While estimates of the potential economic impact of tax reform vary widely, many analysts predict the legislation could contribute to a modest lift in the annual U.S. GDP. The CRE industry stands to be a clear winner, with the tax legislation and subsequent re-investment activity likely resulting in expansions and additional hiring.

The new legislation contributed to strong investor sentiment and a favorable lending environment for commercial real estate in the final quarter of 2017, according to new research from CBRE.

“With the recent enactment of comprehensive tax reform and relatively favorable treatment of CRE as an asset class, we expect continued strong investor interest in the sector," said Brian Stoffers, CBRE global president for debt and structured finance, capital markets. "Significantly lower maturing loan volumes in 2018, and good supply/demand equilibrium, should continue to result in favorable loan spreads for borrowers."

While the tax overhaul clearly makes investment more attractive and is expected to increase the rate of return on CRE, participants in the Winter/Spring 2018 Allen Matkins/UCLA Anderson Forecast California Commercial Real Estate Survey released today expect moderate growth from the new tax law but will likely have an uneven impact across different markets.

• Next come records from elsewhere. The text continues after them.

neural tube development
Homo sapiens, Gene Ontology annotations

The process whose specific outcome is the progression of the neural tube over time, from its formation to the mature structure. The mature structure of the neural tube exists when the tube has been segmented into the forebrain, midbrain, hindbrain and spinal cord regions. In addition neural crest has budded away from the epithelium.

Identifier: GO:0021915
Parent terms: is a tube development; is a epithelium development; part of nervous system development; part of chordate embryonic development
Child terms with annotated genes: neural tube formation (37); neural tube patterning (7); floor plate development (5)
Aspect: biological process
Evidence codes: IBA biological aspect of ancestor; IEA electronic annotation; IEP expression pattern; IMP mutant phenotype; ISS sequence or structural similarity; NAS non-traceable author statement

Genes annotated directly (15):
- ALDH1A2 (aldehyde dehydrogenase 1 family member A2): involved in, IMP PMID:16237707
- DACT1 (dishevelled binding antagonist of beta catenin 1): involved in, IMP PMID:22610794
- DVL1 (dishevelled segment polarity protein 1): involved in, IEP PMID:8817329
- FUZ (fuzzy planar cell polarity protein): involved in, NAS PMID:27158779
- GRHL2 (grainyhead like transcription factor 2): involved in, IBA
- HES5 (hes family bHLH transcription factor 5): involved in, ISS
- INTU (inturned planar cell polarity protein): involved in, NAS PMID:27158779
- PKD1 (polycystin 1, transient receptor potential channel interacting): involved in, IEP (occurs in spinal cord; occurs in primary neuron (sensu Teleostei)) PMID:11891195
- PKD2 (polycystin 2, transient receptor potential cation channel): involved in, IEP PMID:11891195
- PROX1 (prospero homeobox 1): involved in, ISS PMID:11789987
- STIL (STIL centriolar assembly protein): involved in, ISS
- TGFB1 (transforming growth factor beta 1): involved in, ISS; IEA
- TRIM71 (tripartite motif containing 71): involved in, ISS; IEA
- WDPCP (WD repeat containing planar cell polarity effector): involved in, NAS PMID:27158779
- ZNF358 (zinc finger protein 358): involved in, ISS

Genes annotated directly: involved in, IEA (4):
KAT5, MARCKS, PLXNA2, SEMA3C

Complexes and other annotated entities (1):
- CPLANE complex: involved in, NAS PMID:27158779

Further genes annotated to more specific terms (41):
ARL13B ATP6AP2 BBS4 BCL10 BMP5 BMP7 CELSR1 CHRD COBL DEAF1 DLC1 DSP DVL2 FOLR1 FOXB1 GLI2 GRHL3 IFT122 KDM2B LMO4 LRP2 MTHFD1 MTHFD1L MTHFR PAX2
PHACTR4 PLXNB2 PRICKLE1 PTCH1 RALA SCRIB SEMA4C SKI SLC39A12 SSBP3 TGFB2 TMEM107 TRAF6 TSC2 VANGL2 VASP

While most California office developers in the survey taken during December indicated that the new tax regime brings the prospect of higher profits and greater optimism, the panelists said they were taking a wait-and-see approach as to whether the changes would lead them to kick-off new development.

CoStar analysts, meanwhile, said the tax bill could cause many firms to move-up the timing of their expansion decisions, according to Paul Leonard, managing consultant with CoStar Portfolio Strategy.

"That could cause a bit of a 'sugar rush' in 2018," Leonard said. "You could therefore see a temporary boost in fundamentals over the next 12 to 18 months in some markets."

President Donald Trump, the nation's first developer-in-chief, touted the massive investments by U.S. corporations in his State of the Union address to Congress last night, asserting that roughly 3 million American workers have received "tax-cut" bonuses, "many of them thousands and thousands of dollars per worker."

"We slashed the business tax rate from 35% all the way down to 21% so American companies can compete and win against anyone else, anywhere in the world," Trump said. "Just a little while ago, ExxonMobil announced a $50 billion investment in the United States," the president said as Rex Tillerson, former ExxonMobil CEO now serving as U.S. Secretary of State, watched from a front-row seat.

As part of its announcement this week, the multinational oil and gas company said it would create thousands of jobs and spend billions of dollars to increase oil production in the Permian Basin in West Texas and New Mexico, expand existing operations, improve infrastructure and build new manufacturing sites.

"The recent changes to the U.S. corporate tax rate coupled with smarter regulation create an environment for future capital investments and will further enhance ExxonMobil’s competitiveness around the world," Woods said on ExxonMobil's blog. "We’re actively evaluating the impact of the lower tax rate on the economics of several other projects currently in the planning stages to further expand our facilities along the Gulf Coast."

Pfizer executives said the company's effective tax rate would be about 17% next year, down from 20% in 2017, with the company anticipating $15 billion in tax payments over eight years to repatriate its overseas cash. Pfizer said it plans to contribute $500 million to its U.S. pension plan and has set aside $100 million for a one-time bonus for all nonexecutive employees in the first quarter of 2018.